The Arabidopsis accession from the Cape Verde Islands (Cvi) displays a much deeper seed dormancy than the two accessions that are most widely studied (Columbia and Landsberg erecta). Chibani et al. (pp. 1493–1510) have carried out a proteomic analysis of seed dormancy in Cvi in dormant, freshly harvested seeds, and non-dormant, after-ripened seeds. Their results suggest that proteins associated with metabolic functions accumulate during after-ripening in the dry state leading to dormancy release. Exogenous application of ABA to non-dormant seeds strongly impeded germination. This raises the question of whether natural seed dormancy is physiologically identical to ABA-induced dormancy. The authors report that the protein profiles of dormant seeds were markedly different from those obtained with the non-dormant, after-ripened seeds imbibed in ABA. Thus, the mechanisms blocking germination of the non-dormant seeds by ABA application appear to be different from those preventing germination of naturally dormant seeds.

Transcriptomics of the Vasculature of Plantago major Leaf Blades

Pure, intact vascular tissue can be isolated easily and rapidly from the leaf blades of Plantago major (common plantain), a plant model often used for molecular studies of phloem transport. Pommerrenig et al. (pp. 1427–1441) present data concerning the generation, characterization, and application of tools for the analysis of vasculature-specific gene expression in Plantago leaf blades. More than 3,200 independent mRNAs were identified.

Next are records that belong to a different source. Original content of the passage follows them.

One subsystem of EMBL GEMs Prochlorococcus marinus str MIT 9312, a genome-scale metabolic model of Prochlorococcus marinus str MIT 9312: 16 reactions and 9 genes.
The model file names no subsystems; reactions are grouped by the subsystem or pathway that their identifiers have in BiGG, VMH, KEGG or MetaCyc.

1. Acetolactate synthase, EC 2.2.1.6
   H+ + 2 Pyruvate -> (S)-2-Acetolactate + CO2  (cytosol)

2. Ketol-acid reductoisomerase (2,3-dihydroxy-3-methylbutanoate), EC 1.1.1.86
   (R)-2,3-Dihydroxy-3-methylbutanoate + NADP+ <-> (S)-2-Acetolactate + H+ + NADPH  (cytosol)
   Genes: WP_011376957.1

3. Dihydroxy-acid dehydratase (2,3-dihydroxy-3-methylbutanoate), EC 4.2.1.9
   (R)-2,3-Dihydroxy-3-methylbutanoate -> 3-Methyl-2-oxobutanoate + H2O  (cytosol)
   Genes: WP_011376337.1

4. 2-isopropylmalate synthase, EC 2.3.3.13
   3-Methyl-2-oxobutanoate + Acetyl-CoA + H2O -> 3-Carboxy-3-hydroxy-4-methylpentanoate + CoA + H+  (cytosol)
   Genes: WP_011376627.1

5. 2-isopropylmalate hydratase, EC 4.2.1.33
   2-Isopropylmaleate + H2O <-> 3-Carboxy-3-hydroxy-4-methylpentanoate  (cytosol)
   Genes: WP_011375820.1 and WP_011375821.1

6. Valine transaminase, EC 2.6.1.6
   2-Oxoglutarate + L-Valine <-> 3-Methyl-2-oxobutanoate + L-Glutamate  (cytosol)
   Genes: WP_011376476.1 or WP_011377328.1

7. Isoleucine transaminase, EC 2.6.1.42
   2-Oxoglutarate + L-Isoleucine <-> (S)-3-Methyl-2-oxopentanoate + L-Glutamate  (cytosol)
   Genes: WP_011376476.1 or WP_011377328.1

8. Leucine transaminase, EC 2.6.1.67
   2-Oxoglutarate + L-Leucine <-> 4-Methyl-2-oxopentanoate + L-Glutamate  (cytosol)
   Genes: WP_011376476.1 or WP_011377328.1

9. Leucine transaminase (irreversible), EC 2.6.1.67
   4-Methyl-2-oxopentanoate + L-Glutamate -> 2-Oxoglutarate + L-Leucine  (cytosol)
   Genes: WP_011376476.1

10. 3-isopropylmalate dehydrogenase, EC 1.1.1.85
   3-Carboxy-2-hydroxy-4-methylpentanoate + NAD+ -> 3-Carboxy-4-methyl-2-oxopentanoate + H+ + NADH  (cytosol)
   Genes: WP_011376349.1

11. 2-Oxo-4-methyl-3-carboxypentanoate decarboxylation, EC 1.1.1.85
   3-Carboxy-4-methyl-2-oxopentanoate + H+ -> 4-Methyl-2-oxopentanoate + CO2  (cytosol)
   Genes: spontaneous

12. 3-isopropylmalate dehydratase, EC 4.2.1.33
   3-Carboxy-2-hydroxy-4-methylpentanoate <-> 2-Isopropylmaleate + H2O  (cytosol)
   Genes: WP_011375820.1 and WP_011375821.1

13. L-threonine deaminase, EC 4.3.1.19
   L-Threonine -> 2-Oxobutanoate + Ammonium  (cytosol)
   Genes: WP_036924536.1

14. 2-aceto-2-hydroxybutanoate synthase, EC 2.2.1.6
   2-Oxobutanoate + H+ + Pyruvate -> (S)-2-Aceto-2-hydroxybutanoate + CO2  (cytosol)

15. Ketol-acid reductoisomerase (2-Acetolactate), EC 1.1.1.86
   (S)-2-Aceto-2-hydroxybutanoate + H+ + NADPH <-> (R)-2,3-Dihydroxy-3-methylpentanoate + NADP+  (cytosol)
   Genes: WP_011376957.1

16. Dihydroxy-acid dehydratase (2,3-dihydroxy-3-methylpentanoate), EC 4.2.1.9
   (R)-2,3-Dihydroxy-3-methylpentanoate -> (S)-3-Methyl-2-oxopentanoate + H2O  (cytosol)
   Genes: WP_011376337.1

Subsystem: Valine, leucine, and isoleucine metabolism
MapMan bin: Enzyme classification > EC_4 lyases > EC_4.4 carbon-sulfur lyase
Species: Tripterygium wilfordii
Database: MapMan bin assignment (PLAZA 5.0)
Identifier: 50.4.4
Parent terms: is a Enzyme classification > EC_4 lyases

Genes assigned to this bin (4):
- TWI14G0751
- TWI23G0217
- TWI53G0748
- TWI81G1061
Small cell lung cancer (SBML model, repository biomodels-net/path2models)

Organism: Homo sapiens
Annotated as: KEGG hsa05222

Model of “Small cell lung cancer” in “Homo sapiens (human)”
Lung cancer is a leading cause of cancer death among men and women in industrialized countries. Small cell lung carcinoma (SCLC) is a highly aggressive neoplasm, which accounts for approximately 25% of all lung cancer cases. Molecular mechanisms altered in SCLC include induced expression of oncogene, MYC, and loss of tumorsuppressor genes, such as p53, PTEN, RB, and FHIT. The overexpression of MYC proteins in SCLC is largely a result of gene amplification. Such overexpression leads to more rapid proliferation and loss of terminal differentiation. Mutation or deletion of p53 or PTEN can lead to more rapid proliferation and reduced apoptosis. The retinoblastoma gene RB1 encodes a nuclear phosphoprotein that helps to regulate cell-cycle progression. The fragile histidine triad gene FHIT encodes the enzyme diadenosine triphosphate hydrolase, which is thought to have an indirect role in proapoptosis and cell-cycle control.
Original Entry
KGML comment: “Creation date: Oct 19, 2010 14:16:12 +0900 (JST)”
KGML version was: 0.71

Compartments: Small cell lung cancer (size 1)

Species
- p53 signaling pathway: symbol qual_p53_signaling_pathway; KEGG hsa04115. Original Kegg Entry p53 signaling pathway - Homo sapiens (human)
- CCNE: symbol qual_CCNE; KEGG hsa:898; KEGG hsa:9134; GeneID 898; GeneID 9134; OMIM:123837; OMIM:603775; Ensembl ENSG00000105173; Ensembl ENSG00000175305. Original Kegg Entry Description for “CCNE1, CCNE”: cyclin E1 Description for “CCNE2, CYCE2”: cyclin E2
- CDK2: symbol qual_CDK2; KEGG hsa:1017; GeneID 1017; OMIM:116953; Ensembl ENSG00000123374; UniProt P24941 CDK2; hgnc HGNC:1771; EC 2.7.11.22. Original Kegg Entry Description for “CDK2, p33(CDK2)”: cyclin-dependent kinase 2 (EC:2.7.11.22)
- CCND1: symbol qual_CCND1; KEGG hsa:595; GeneID 595; OMIM:168461; Ensembl ENSG00000110092; UniProt P24385 CCND1; UniProt Q6FI00; hgnc HGNC:1582. Original Kegg Entry Description for “CCND1, BCL1, D11S287E, PRAD1, U21B31”: cyclin D1
- Apoptosis: symbol qual_Apoptosis; KEGG hsa04210; GO:0006915. Original Kegg Entry Apoptosis - Homo sapiens (human)
- ECM-receptor interaction: symbol qual_ECMreceptor_interaction; KEGG hsa04512; GO:0005201. Original Kegg Entry ECM-receptor interaction - Homo sapiens (human)
- Focal adhesion: symbol qual_Focal_adhesion; KEGG hsa04510; GO:0005925. Original Kegg Entry Focal adhesion - Homo sapiens (human)
- ITGB1: symbol qual_ITGB1; KEGG hsa:3688; GeneID 3688; OMIM:135630; Ensembl ENSG00000150093; UniProt P05556 ITGB1; hgnc HGNC:6153. Original Kegg Entry Description for “ITGB1, CD29, FNRB, GPIIA, MDF2, MSK12, VLA-BETA, VLAB”: integrin, beta 1 (fibronectin receptor, beta polypeptide, antigen CD29 includes MDF2, MSK12)
- ITGA: symbol qual_ITGA; KEGG hsa:3655; KEGG hsa:3673; KEGG hsa:3674; KEGG hsa:3675; KEGG hsa:3685; GeneID 3655; GeneID 3673; GeneID 3674. Original Kegg Entry Description for “ITGA6, CD49f, DKFZp686J01244, FLJ18737, ITGA6B, VLA-6”: integrin, alpha 6 Description for “ITGA2, BDPLT9, BR, CD49B, GPIa, VLA-2, VLAA2”: integrin, alpha 2 (CD49B, alpha 2 subunit of VLA-2 receptor) Description for “ITGA2B, BDPLT2, CD41, CD41B, GP2B, GPIIb, GT, GTA, HPA3”: integrin, alpha 2b (platelet glycoprotein IIb of IIb/IIIa complex, antigen CD41) Description for “ITGA3, CD49C, FLJ34631, FLJ34704, GAP-B3, GAPB3, MSK18, VCA-2, VL3A, VLA3a”: integrin, alpha 3 (antigen CD49C, alpha 3 subunit of VLA-3 receptor) Description for “ITGAV, CD51, DKFZp686A08142,
- PIAS: symbol qual_PIAS; KEGG hsa:10401; KEGG hsa:51588; KEGG hsa:8554; KEGG hsa:9063; GeneID 10401; GeneID 51588; GeneID 8554; GeneID 9063. Original Kegg Entry Description for “PIAS3, FLJ14651, ZMIZ5”: protein inhibitor of activated STAT, 3 Description for “PIAS4, FLJ12419, MGC35296, PIASY, Piasg, ZMIZ6”: protein inhibitor of activated STAT, 4 Description for “PIAS1, DDXBP1, GBP, GU/RH-II, MGC141878, MGC141879, ZMIZ3”: protein inhibitor of activated STAT, 1 Description for “PIAS2, ARIP3, DIP, MGC102682, MIZ, MIZ1, PIASX, PIASX-ALPHA, PIASX-BETA, SIZ2, ZMIZ4”: protein inhibitor of activated STAT, 2
- Phosphatidylinositol-3,4,5-trisphosphate: symbol qual_Phosphatidylinositol345trisphosphate; KEGG C05981; CHEBI:16618. Original Kegg Entry 1,2-Diacyl-sn-glycero-3-phospho-(1'-myo-inositol-3',4',5'-bisphosphate) All given names: Phosphatidylinositol-3,4,5-trisphosphate 1-Phosphatidyl-1D-myo-inositol 3,4,5-trisphosphate 1,2-Diacyl-sn-glycero-3-phospho-(1'-myo-inositol-3',4',5'-bisphosphate) Formula: C11H20O22P4R2
15. (3R)-3-Hydroxybutanoyl-[acyl-carrier protein]:NADP+ oxidoreductase (MNXR15709_i), EC 1.1.1.100, 2.3.1.85, 2.3.1.86
   H(+) + acetoacetyl-[acyl-carrier protein] + NADPH <=> NADP(+) + (3R)-3-Hydroxybutanoyl-[acyl-carrier protein]  (intracellular)
   Genes: NFIA_011040 or NFIA_026060 or NFIA_041110 or NFIA_066740 or arp2 or NFIA_101580 or NFIA_006480
   KEGG R04533

16. (3R)-3-Hydroxybutanoyl-[acyl-carrier-protein] hydro-lyase (MNXR7646_i), EC 4.2.1.58, 4.2.1.59
   H2O + But-2-enoyl-[acyl-carrier protein] <=> (3R)-3-Hydroxybutanoyl-[acyl-carrier protein]  (intracellular)
   Genes: NFIA_006490
   KEGG R04428

17. Hexadecanoyl-[acyl-carrier protein:malonyl-CoA C-acyltransferase(decarboxylating, oxoacyl- and enoyl-reducing and thioester-hydrolysing) (MNXR1836_i), EC 1.3.1.10, 2.3.1.85
   H(+) + trans-Hexadec-2-enoyl-[acp] + NADPH <=> NADP(+) + palmitoyl-[acyl-carrier protein]  (intracellular)
   Genes: NFIA_006490
   KEGG R04970

18. R07762 (MNXR36453_i), EC 2.3.1.179, 2.3.1.199, 2.3.1.41
   CO(2) + 3-Oxostearoyl-[acp] + holo-[acyl-carrier protein] <=> carboxyacetyl-[acyl-carrier protein] + palmitoyl-[acyl-carrier protein]  (intracellular)
   Genes: NFIA_082480 or NFIA_039340
   KEGG R07762

19. Hexadecanoyl-[acyl-carrier protein]:malonyl-CoA C-acyltransferase(decarboxylating, oxoacyl- and enoyl-reducing) (MNXR1835_i), EC 1.3.1.9, 2.3.1.86
   H(+) + NADH(2-) + trans-Hexadec-2-enoyl-[acp] <=> NAD(+) + palmitoyl-[acyl-carrier protein]  (intracellular)
   Genes: NFIA_006490
   KEGG R04969

20. Oleoyl-[acyl-carrier protein] hydrolase (MNXR26748_i), EC 2.3.1.85, 3.1.2.14
   H2O + palmitoyl-[acyl-carrier protein] <=> H(+) + palmitate + holo-[acyl-carrier protein]  (intracellular)
   Genes: NFIA_006490
   KEGG R01706

21. Tetradecanoyl-[acyl-carrier protein]:malonyl-[acyl-carrier-protein] C-acyltransferase (decarboxylating) (MNXR36129_i), EC 2.3.1.179, 2.3.1.180, 2.3.1.41, 2.3.1.85, 2.3.1.86
   CO(2) + 3-oxopalmitoyl-[acyl-carrier protein] + holo-[acyl-carrier protein] <=> carboxyacetyl-[acyl-carrier protein] + myristoyl-[acyl-carrier protein]  (intracellular)
   Genes: NFIA_082480 or NFIA_006480
   KEGG R04968

22. dodecanoyl-[acyl-carrier-protein]:malonyl-[acyl-carrier-protein] C-acyltransferase (decarboxylating) (MNXR54913_i), EC 2.3.1.179, 2.3.1.180, 2.3.1.41, 2.3.1.85, 2.3.1.86
   CO(2) + 3-Oxotetradecanoyl-[acp] + holo-[acyl-carrier protein] <=> carboxyacetyl-[acyl-carrier protein] + a dodecanoyl-[acp]  (intracellular)
   Genes: NFIA_082480 or NFIA_006480
   KEGG R04726

23. Dodecanoyl-[acyl-carrier protein]:malonyl-CoA C-acyltransferase(decarboxylating, oxoacyl- and enoyl-reducing) (MNXR55308_i), EC 1.3.1.9, 2.3.1.86
   H(+) + NADH(2-) + trans-Dodec-2-enoyl-[acp] <=> a dodecanoyl-[acp] + NAD(+)  (intracellular)
   Genes: NFIA_006490
   KEGG R04724

24. Dodecanoyl-[acyl-carrier protein]: malonyl-CoA C-acyltransferase(decarboxylating, oxoacyl- and enoyl-reducing and thioester-hydrolysing) (MNXR55309_i), EC 1.3.1.10, 2.3.1.85
   H(+) + trans-Dodec-2-enoyl-[acp] + NADPH <=> NADP(+) + a dodecanoyl-[acp]  (intracellular)
   Genes: NFIA_006490
   KEGG R04725

25. Tetradecanoyl-[acyl-carrier protein]:malonyl-CoA C-acyltransferase(decarboxylating, oxoacyl- and enoyl-reducing and thioester-hydrolysing) (MNXR1832_i), EC 1.3.1.10, 2.3.1.85
   H(+) + trans-Tetradec-2-enoyl-[acp] + NADPH <=> NADP(+) + myristoyl-[acyl-carrier protein]  (intracellular)
   Genes: NFIA_006490
   KEGG R04967

26. Tetradecanoyl-[acyl-carrier protein]:malonyl-CoA C-acyltransferase(decarboxylating, oxoacyl- and enoyl-reducing) (MNXR1831_i), EC 1.3.1.9, 2.3.1.86
   H(+) + NADH(2-) + trans-Tetradec-2-enoyl-[acp] <=> myristoyl-[acyl-carrier protein] + NAD(+)  (intracellular)
   Genes: NFIA_006490
   KEGG R04966

27. Decanoyl-[acyl-carrier protein]:malonyl-CoA C-acyltransferase(decarboxylating, oxoacyl- and enoyl-reducing) (MNXR1825_i), EC 1.3.1.9, 2.3.1.86
   H(+) + NADH(2-) + trans-Dec-2-enoyl-[acp] <=> decanoyl-[acyl-carrier protein] + NAD(+)  (intracellular)
   Genes: NFIA_006490
   KEGG R04961

28. Decanoyl-[acyl-carrier protein]:malonyl-[acyl-carrier-protein] C-acyltransferase (decarboxylating) (MNXR36128_i), EC 2.3.1.179, 2.3.1.180, 2.3.1.41, 2.3.1.85, 2.3.1.86
   CO(2) + 3-Oxododecanoyl-[acp] + holo-[acyl-carrier protein] <=> decanoyl-[acyl-carrier protein] + carboxyacetyl-[acyl-carrier protein]  (intracellular)
   Genes: NFIA_082480 or NFIA_006480
   KEGG R04963

29. Decanoyl-[acyl-carrier protein]:malonyl-CoA C-acyltransferase(decarboxylating, oxoacyl- and enoyl-reducing and thioester-hydrolysing) (MNXR1826_i), EC 1.3.1.10, 2.3.1.85
   H(+) + trans-Dec-2-enoyl-[acp] + NADPH <=> decanoyl-[acyl-carrier protein] + NADP(+)  (intracellular)
   Genes: NFIA_006490
   KEGG R04962

30. Octanoyl-[acyl-carrier protein]:malonyl-CoA C-acyltransferase(decarboxylating, oxoacyl- and enoyl-reducing and thioester-hydrolysing) (MNXR1848_i), EC 1.3.1.10, 2.3.1.85
   H(+) + trans-Oct-2-enoyl-[acp] + NADPH <=> NADP(+) + octanoyl-[acyl-carrier protein]  (intracellular)
   Genes: NFIA_006490
   KEGG R04959

31. Hexanoyl-[acyl-carrier protein]:oxoacyl- and enoyl-reducing and thioester-hydrolysing) (MNXR1846_i), EC 1.3.1.10, 2.3.1.85
   H(+) + trans-Hex-2-enoyl-[acp] + NADPH <=> Hexanoyl-[acp] + NADP(+)  (intracellular)
   Genes: NFIA_006490
   KEGG R04956

32. hexanoyl-[acyl-carrier protein]:malonyl-[acyl-carrier-protein] C-acyltransferase (decarboxylating) (MNXR36126_i), EC 2.3.1.179, 2.3.1.180, 2.3.1.41, 2.3.1.85, 2.3.1.86
   CO(2) + 3-Oxooctanoyl-[acp] + holo-[acyl-carrier protein] <=> carboxyacetyl-[acyl-carrier protein] + Hexanoyl-[acp]  (intracellular)
   Genes: NFIA_082480 or NFIA_006480
   KEGG R04957

33. Hexanoyl-[acyl-carrier protein]:malonyl-CoA C-acyltransferase(decarboxylating, oxoacyl- and enoyl-reducing) (MNXR1845_i), EC 1.3.1.9, 2.3.1.86
   H(+) + NADH(2-) + trans-Hex-2-enoyl-[acp] <=> Hexanoyl-[acp] + NAD(+)  (intracellular)
   Genes: NFIA_006490
   KEGG R04955

34. Octanoyl-[acyl-carrier protein]:malonyl-CoA C-acyltransferase(decarboxylating, oxoacyl- and enoyl-reducing) (MNXR1847_i), EC 1.3.1.9, 2.3.1.86
   H(+) + NADH(2-) + trans-Oct-2-enoyl-[acp] <=> NAD(+) + octanoyl-[acyl-carrier protein]  (intracellular)
   Genes: NFIA_006490
   KEGG R04958

35. Butyryl-[acyl-carrier protein]:malonyl-CoA C-acyltransferase(decarboxylating, oxoacyl- and enoyl-reducing) (MNXR1843_i), EC 1.3.1.9, 2.3.1.86
   H(+) + NADH(2-) + But-2-enoyl-[acyl-carrier protein] <=> Butyryl-[acp] + NAD(+)  (intracellular)
   Genes: NFIA_006490
   KEGG R04429

36. butyryl-[acyl-carrier protein]:malonyl-[acyl-carrier-protein] C-acyltransferase (decarboxylating) (MNXR36125_i), EC 2.3.1.179, 2.3.1.180, 2.3.1.41, 2.3.1.85, 2.3.1.86
   CO(2) + 3-Oxohexanoyl-[acp] + holo-[acyl-carrier protein] <=> carboxyacetyl-[acyl-carrier protein] + Butyryl-[acp]  (intracellular)
   Genes: NFIA_082480 or NFIA_006480
   KEGG R04952

37. Butyryl-[acyl-carrier protein]:malonyl-CoA C-acyltransferase(decarboxylating, oxoacyl- and enoyl-reducing and thioester-hydrolysing) (MNXR1844_i), EC 1.3.1.10
   H(+) + But-2-enoyl-[acyl-carrier protein] + NADPH <=> Butyryl-[acp] + NADP(+)  (intracellular)
   Genes: NFIA_006490
   KEGG R04430

38. Octanoyl-[acyl-carrier protein]:malonyl-[acyl-carrier-protein] C-acyltransferase (decarboxylating) (MNXR36127_i), EC 2.3.1.179, 2.3.1.180, 2.3.1.41, 2.3.1.85, 2.3.1.86
   CO(2) + 3-Oxodecanoyl-[acp] + holo-[acyl-carrier protein] <=> carboxyacetyl-[acyl-carrier protein] + octanoyl-[acyl-carrier protein]  (intracellular)
   Genes: NFIA_082480 or NFIA_006480
   KEGG R04960

39. Acyl-[acyl-carrier-protein]:malonyl-[acyl-carrier-protein] C-acyltransferase (decarboxylating) (MNXR36022_i), EC 2.3.1.179, 2.3.1.180, 2.3.1.41, 2.3.1.85, 2.3.1.86
   acetyl-[acyl-carrier protein] + carboxyacetyl-[acyl-carrier protein] <=> acetoacetyl-[acyl-carrier protein] + CO(2) + holo-[acyl-carrier protein]  (intracellular)
   Genes: NFIA_006480 or NFIA_082480
   KEGG R04355

40. Malonyl-CoA:[acyl-carrier-protein] S-malonyltransferase (MNXR35619_i), EC 2.3.1.0, 2.3.1.39, 2.3.1.85, 2.3.1.86
   CoA + carboxyacetyl-[acyl-carrier protein] <=> malonyl-CoA(5-) + holo-[acyl-carrier protein]  (intracellular)
   Genes: NFIA_110320 or NFIA_006490
   KEGG R01626
# Thiamine metabolism - Stenotrophomonas maltophilia K279a
KEGG pathway sml00730
Organism: Stenotrophomonas maltophilia K279a (Prokaryotes > Bacteria > other Gammaproteobacteria > Stenotrophomonas)
Class: Metabolism > Metabolism of cofactors and vitamins

[Thiamine biosynthesis, prokaryotes, AIR (+ DXP/tyrosine) => TMP/TPP (module M00127, partly present)]
1. Sulfur-carrier protein => Adenylyl-[sulfur-carrier protein]. Reaction R07459. No gene of this genome is placed on this step.
2. Adenylyl-[sulfur-carrier protein] => Thiocarboxy-[sulfur-carrier protein]. Reaction R07461. No gene of this genome is placed on this step.
3. New starting compound: L-Tyrosine => Iminoglycine. Reaction R10246. No gene of this genome is placed on this step.
4. 1-Deoxy-D-xylulose 5-phosphate + Iminoglycine + Thiocarboxy-[sulfur-carrier protein] => 2-[(2R,5Z)-2-Carboxy-4-methylthiazol-5(2H)-ylidene]ethyl phosphate. 1-Deoxy-D-xylulose 5-phosphate + Iminoglycine + Thiocarboxy-[sulfur-carrier protein] <=> 2-[(2R,5Z)-2-Carboxy-4-methylthiazol-5(2H)-ylidene]ethyl phosphate + Sulfur-carrier protein + 2 H2O (R10247, EC 2.8.1.10). Catalysed by thiazole synthase: thiG (Smlt3775).
5. 2-[(2R,5Z)-2-Carboxy-4-methylthiazol-5(2H)-ylidene]ethyl phosphate => 2-(2-Carboxy-4-methylthiazol-5-yl)ethyl phosphate. Reaction R09977. No gene of this genome is placed on this step.
6. New starting compound: Aminoimidazole ribotide => 4-Amino-2-methyl-5-(phosphooxymethyl)pyrimidine. Aminoimidazole ribotide + S-Adenosyl-L-methionine <=> 4-Amino-2-methyl-5-(phosphooxymethyl)pyrimidine + 5'-Deoxyadenosine + L-Methionine + Formate + CO (R03472, EC 4.1.99.17). Catalysed by phosphomethylpyrimidine synthase: thiC (Smlt3909).
7. 4-Amino-2-methyl-5-(phosphooxymethyl)pyrimidine => 4-Amino-5-hydroxymethyl-2-methylpyrimidine diphosphate. ATP + 4-Amino-2-methyl-5-(phosphooxymethyl)pyrimidine <=> ADP + 4-Amino-5-hydroxymethyl-2-methylpyrimidine diphosphate (R04509, EC 2.7.4.7). Catalysed by hydroxymethylpyrimidine/phosphomethylpyrimidine kinase: thiD (Smlt1767).
8. 4-Amino-5-hydroxymethyl-2-methylpyrimidine diphosphate + 2-(2-Carboxy-4-methylthiazol-5-yl)ethyl phosphate => Thiamin monophosphate. 4-Amino-5-hydroxymethyl-2-methylpyrimidine diphosphate + 2-(2-Carboxy-4-methylthiazol-5-yl)ethyl phosphate <=> Thiamin monophosphate + Diphosphate + CO2 (R10712, EC 2.5.1.3). Catalysed by thiamine-phosphate pyrophosphorylase: thiE (Smlt3872).
9. Thiamin monophosphate => Thiamin diphosphate. ATP + Thiamin monophosphate <=> ADP + Thiamin diphosphate (R00617, EC 2.7.4.16). Catalysed by thiamine-monophosphate kinase: Smlt0731.

[Thiamine salvage pathway, HMP/HET => TMP (module M00899, partly present)]
1. 5-(2-Hydroxyethyl)-4-methylthiazole => 4-Methyl-5-(2-phosphooxyethyl)thiazole. Reaction R04448. No gene of this genome is placed on this step.
2. New starting compound: 4-Amino-5-hydroxymethyl-2-methylpyrimidine => 4-Amino-2-methyl-5-(phosphooxymethyl)pyrimidine. ATP + 4-Amino-5-hydroxymethyl-2-methylpyrimidine <=> ADP + 4-Amino-2-methyl-5-(phosphooxymethyl)pyrimidine (R03471, EC 2.7.1.49). Catalysed by hydroxymethylpyrimidine/phosphomethylpyrimidine kinase: thiD.
3. 4-Amino-2-methyl-5-(phosphooxymethyl)pyrimidine => 4-Amino-5-hydroxymethyl-2-methylpyrimidine diphosphate. Reaction R04509 (thiD), as in step 7 of module M00127.
4. 4-Amino-5-hydroxymethyl-2-methylpyrimidine diphosphate + 4-Methyl-5-(2-phosphooxyethyl)thiazole => Thiamin monophosphate. 4-Amino-5-hydroxymethyl-2-methylpyrimidine diphosphate + 4-Methyl-5-(2-phosphooxyethyl)thiazole <=> Diphosphate + Thiamin monophosphate (R03223, EC 2.5.1.3). Catalysed by thiamine-phosphate pyrophosphorylase: thiE.

[Further reactions]
- Thiamin monophosphate => Thiamine. Thiamin monophosphate + H2O <=> Thiamine + Orthophosphate (R02135, EC 3.1.3.1, 3.1.3.100). Catalysed by alkaline phosphatase: phoA (Smlt4232), Smlt3463; ribosome biogenesis GTPase / thiamine phosphate phosphatase: Smlt3956.
- Thiamin diphosphate => Thiamin monophosphate. Thiamin diphosphate + H2O <=> Thiamin monophosphate + Orthophosphate (R00615, EC 3.6.1.-). Catalysed by ribosome biogenesis GTPase / thiamine phosphate phosphatase: Smlt3956.
- Thiamin diphosphate => Thiamin triphosphate. Thiamin diphosphate + ADP <=> Thiamin triphosphate + AMP (R11319, EC 2.7.4.3). Catalysed by adenylate kinase: adk (Smlt3886).
- D-Glyceraldehyde 3-phosphate + Pyruvate => 1-Deoxy-D-xylulose 5-phosphate. Pyruvate + D-Glyceraldehyde 3-phosphate <=> 1-Deoxy-D-xylulose 5-phosphate + CO2 (R05636, EC 2.2.1.7). Catalysed by 1-deoxy-D-xylulose-5-phosphate synthase: dxs (Smlt3355).

[Compounds on the map]
NAD+; Pyridoxal phosphate; Pyruvate; Glycine; Thiamin diphosphate; L-Tyrosine; L-Cysteine; D-Glyceraldehyde 3-phosphate; Thiamine; Thiamin monophosphate; 4-Amino-5-hydroxymethyl-2-methylpyrimidine; Thiamine acetic acid; Thiamin triphosphate; Aminoimidazole ribotide; 5-(2-Hydroxyethyl)-4-methylthiazole; 4-Methyl-5-(2-phosphooxyethyl)thiazole; 4-Amino-2-methyl-5-(phosphooxymethyl)pyrimidine; 4-Amino-5-hydroxymethyl-2-methylpyrimidine diphosphate; Thiamine aldehyde; 1-Deoxy-D-xylulose 5-phosphate; Iminoglycine; Sulfur-carrier protein; [Enzyme]-cysteine; [Enzyme]-S-sulfanylcysteine; Adenylyl-[sulfur-carrier protein]; Thiocarboxy-[sulfur-carrier protein]; N-Formyl-4-amino-5-aminomethyl-2-methylpyrimidine; 2-[(2R,5Z)-2-Carboxy-4-methylthiazol-5(2H)-ylidene]ethyl phosphate; 2-(2-Carboxy-4-methylthiazol-5-yl)ethyl phosphate; 4-Amino-5-aminomethyl-2-methylpyrimidine; ADP-5-ethyl-4-methylthiazole-2-carboxylate

[Related pathways]
- Glycolysis / Gluconeogenesis; Purine metabolism; Glycine, serine and threonine metabolism; Cysteine and methionine metabolism; Phenylalanine, tyrosine and tryptophan biosynthesis; Vitamin B6 metabolism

The specificity of the library was confirmed by the identification of expressed sequence tags (ESTs) of genes previously identified in Plantago companion cells and by the high expression levels of genes known to be vascular-specific in other plants. The authors also identified pathways and enzymes that hitherto have not been widely recognized as being vasculature specific or vasculature typical. For example, they identified mRNAs that encode a mannitol dehydrogenase, an α-amylase, and a Suc phosphate synthase, as well as several mRNAs for the polyamine biosynthetic pathway. The authors also established a transformation technique that they successfully used to confirm the vascular specificity of a Plantago promoter/β-glucuronidase construct. The applicability of the obtained data was also demonstrated for other plant species. Reporter gene constructs generated with promoters from Arabidopsis homologs of newly identified Plantago vascular ESTs revealed vascular specificity of these genes in Arabidopsis also. The data presented concerning vascular ESTs and the newly developed transformation system represent important tools for future studies of the functional genomics of the vasculature of plants.